Available records Start Marker

One subsystem of AGORA2 Staphylococcus hominis subsp hominis ZBW5, a genome-scale metabolic model of Staphylococcus hominis subsp hominis ZBW5, version 2.01: 9 reactions and 16 genes.

reaction | equation | compartment | EC | gene rule | PMID
2-Hydroxybutyrate:NAD+ Oxidoreductase | 2-Hydroxybutyrate + NAD+ <=> 2-Oxobutanoate + H+ + NADH | cytosol | 1.1.1.27 | WP_017175065.1 or A11W_RS0103300 | -
Acetoacetyl Coenzyme A:Acetate Coa-Transferase | Acetoacetate + ATP + CoA => Acetoacetyl-CoA + AMP + Diphosphate | cytosol | 6.2.1.16 | (WP_017176056.1 or A11W_RS0109470) and unknown gene | -
ATP:branched-chain-fatty-acid 1-phosphotransferase | ATP + H+ + Isobutyrate, 2-Methylpropanoate <=> 2-Methylpropanoyl phosphate + ADP | cytosol | - | WP_002449825.1 or WP_017174655.1 | -
(S)-Methylmalonyl-CoA hydrolase | H2O + (S)-methylmalonyl-CoA(5-) <=> Methylmalonate + CoA + H+ | cytosol | - | WP_017175224.1 or A11W_RS0104230 | -
3-Oxopropanoate:NADP+ oxidoreductase (decarboxylating, CoA-acetylating) | CoA + 3-oxopropanoate + NADP+ <=> H+ + Malonyl-CoA + NADPH | cytosol | - | A11W_RS0101060 or WP_017174705.1 | -
Malonyl CoA pyruvate carboxytransferase | Malonyl-CoA + Pyruvate <=> Acetyl-CoA + Oxaloacetate | cytosol | - | A11W_RS0100160 or WP_017174557.1 | -
S 2 Methyl 3 oxopropanoyl CoA pyruvate carboxyltransferase | (S)-methylmalonyl-CoA(5-) + Pyruvate <=> Oxaloacetate + Propanoyl-CoA | cytosol | - | WP_017174557.1 or A11W_RS0100160 | -
Phosphate acetyltransferase | phosphate + Propanoyl-CoA => CoA + Propanoyl phosphate | cytosol | 2.3.1.8 | A11W_RS0109405 or WP_017176052.1 | -
Propionate kinase | ADP + Propanoyl phosphate <=> ATP + Propionate | cytosol | 2.7.2.1 | A11W_RS0109870 or WP_017176115.1 | -

Genes: WP_017175065.1, A11W_RS0103300, WP_017176056.1, A11W_RS0109470, WP_002449825.1, WP_017174655.1, A11W_RS0100160, WP_017174557.1, WP_017175224.1, A11W_RS0104230, A11W_RS0101060, WP_017174705.1, A11W_RS0109870, WP_017176115.1, A11W_RS0109405, WP_017176052.1

Subsystem: Propanoate metabolism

Available records End Marker

* _What this task involves_: Each line, starting with the one containing "WP_017176115.1, A11W_RS0109405, WP_017176052.1" and ending with the last line of the records above, should be reproduced exactly.

* _Output below_:
Genes: WP_017175065.1, A11W_RS0103300, WP_017176056.1, A11W_RS0109470, WP_002449825.1, WP_017174655.1, A11W_RS0100160, WP_017174557.1, WP_017175224.1, A11W_RS0104230, A11W_RS0101060, WP_017174705.1, A11W_RS0109870, WP_017176115.1, A11W_RS0109405, WP_017176052.1

Subsystem: Propanoate metabolism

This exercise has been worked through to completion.